The upper-half section may further include first wrapper plate reinforcing ribs disposed on the outside surface of the wrapper plate, the first wrapper plate reinforcing ribs being provided, in the axial direction, at the wrapper plate projecting portion, and the second end plates reinforcing ribs.
The end plates may include an end plate projecting portion that projects from the wrapper plate in the radial direction of the rotor, the first wrapper plate reinforcing ribs coupling the end plate projecting portion with the wrapper plate projecting portion.
The upper-half section may further include second wrapper plate reinforcing rib disposed on an outside surface of the wrapper plate in parallel with the end plates.
The wrapper plate projecting portion may be coupled with the upper-half flange.
The upper-half flange may further comprise an upper-half flange projecting portion provided at a coupling position of the wrapper plate projecting portion and the upper-half flange, the upper-half flange projecting portion projecting in a direction along the wrapper plate projecting portion.
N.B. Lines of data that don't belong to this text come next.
Relations of Homo sapiens SHLD2 in MSigDB transcription factor motif sets, through Pathway Commons

SHLD2 has its expression controlled by DDIT3.
Organism: Rattus norvegicus
Source: Gene Ontology annotations
Aspect: biological process
Evidence codes: ISO sequence orthology

Genes annotated directly (2):
- Prdx2 (peroxiredoxin 2): acts upstream of or within, ISO
- Lipa (lipase A, lysosomal acid type): acts upstream of or within, ISO

GO term: respiratory burst involved in inflammatory response
A phase of elevated metabolic activity, during which oxygen consumption increases following a stimulus as part of an inflammatory response; this leads to the production, by an NADH dependent system, of hydrogen peroxide (H2O2), superoxide anions and hydroxyl radicals, resulting in an increase in their intracellular or extracellular levels.
Identifier: GO:0002536
Parent terms: is a production of molecular mediator involved in inflammatory response; is a respiratory burst involved in defense response
microRNA set: pulmonary artery endothelial tube morphogenesis (GO:0061155)
Species: Mus musculus
Database: miEAA, GO Annotations indirect mature

microRNAs (3):
mmu-miR-106b-5p mmu-miR-17-5p mmu-miR-20a-5p
SULFANITRAN
Homo sapiens, Probes & Drugs

Targets (7):
- ALDH1A1 (aldehyde dehydrogenase 1 family member A1): biochemical pActivity 4.4
- CYP3A4 (cytochrome P450 family 3 subfamily A member 4): biochemical pActivity 4.5
- HPGD (15-hydroxyprostaglandin dehydrogenase): biochemical pActivity 4.65
- KDM4E (lysine demethylase 4E): biochemical pActivity 4.55
- KMT2A (lysine methyltransferase 2A): biochemical pActivity 4.55
- MEN1 (menin 1): biochemical pActivity 4.55
- RORC (RAR related orphan receptor C): biochemical pActivity 4.65
autosomal recessive nonsyndromic deafness 12
Mus musculus, Alliance of Genome Resources disease annotations

An autosomal recessive nonsyndromic deafness that is characterized by prelingual onset with severe to profound, stable hearing loss and has material basis in mutation in the CDH23 gene on chromosome 10q22.

Identifier: DOID:0110467
Synonyms: autosomal recessive deafness 12; AUTOSOMAL RECESSIVE NONSYNDROMIC HEARING LOSS 12; DFNB12
Parent terms: is a autosomal recessive nonsyndromic deafness
Evidence codes: IEA electronic annotation; TAS traceable author statement

Associated genes (1):
- Cdh23 (cadherin related 23 (otocadherin)): implicated, TAS (Cdh23<12J>) PMID:20644563; TAS (Cdh23<sals>) PMID:19270079; TAS (Cdh23<Jera>) PMID:21689626 | implicated via orthology, IEA based on CDH23 (Hsa)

The upper-half flange projecting portion may be provided in both sides along the wrapper plate projecting portion.
The upper-half flange projecting portion may further comprise a plurality of flange bolt holes so as to fasten the upper-half section to the lower-half section. The lower-half section of the casing may further comprise: a lower-half flange coupled with the upper-half flange of the upper-half section; and a leg plate reinforcing rib provided on outside surface of the lower half section at a position of the lower-half flange.
The first end plate reinforcing rib may be coupled with the upper-half flange. The upper-half flange may further comprise an upper half-flange projecting portion provided at a coupling position of the first end plate reinforcing rib and the upper-half flange, the upper-half flange projecting portion projecting in a direction along the first end plate reinforcing rib. The upper-half flange projecting portion may be provided in both sides along the first end plate reinforcing rib.
The upper-half flange projecting portion may further comprise a plurality of flange bolt holes so as to fasten the upper-half section to the lower-half section.
The lower-half section of the casing may further comprise: a lower-half flange coupled with the upper-half flange of the upper-half section; and a leg plate reinforcing rib provided on outside surface of the lower half section at a position of the lower-half flange.
The end plate projecting portion is coupled with the upper-half flange. The upper-half flange may further comprise an upper-half flange projecting portion provided at a coupling position of the end plate projecting portion and the upper-half flange, the upper-half flange projecting portion projecting in a direction along the end plate projecting portion.
The upper-half flange projecting portion may be provided in both sides along the end plate projecting portion. The upper-half flange projecting portion may further include a plurality of flange bolt holes so as to fasten the upper-half section to the lower-half section.
The lower-half section of the casing may further comprise: a lower-half flange coupled with the upper-half flange of the upper-half section; and a leg plate reinforcing rib provided on outside surface of the lower half section at a position of the lower-half flange.
The second wrapper plate reinforcing rib may be coupled with the upper-half flange. The upper-half flange may further comprise an upper half flange projecting portion provided at a coupling position of the second wrapper plate reinforcing rib and the upper-half flange, the upper-half flange projecting portion projecting in a direction along the second wrapper plate reinforcing rib.
The upper-half flange projecting portion may be provided in both sides along the second wrapper plate reinforcing rib. The upper-half flange projecting portion may further include a plurality of flange bolt holes so as to fasten the upper-half section to the lower-half section.
The lower-half section of the casing may further comprise: a lower-half flange coupled with the upper-half flange of the upper-half section; and a leg plate reinforcing rib provided on outside surface of the lower half section at a position of the lower-half flange.
According to the present invention, since the casing rigidity of, in particular, the upper-half portion of the low pressure casing is secured, the resistance of exhaust gases in a flow path is reduced by reducing the number of internal structural members which will be arranged in the low pressure casing, and the exhaust performance of the low pressure casing can be improved.
The nature and further characteristic features of the present invention will be made clearer from the following descriptions made with reference to the accompanying drawings.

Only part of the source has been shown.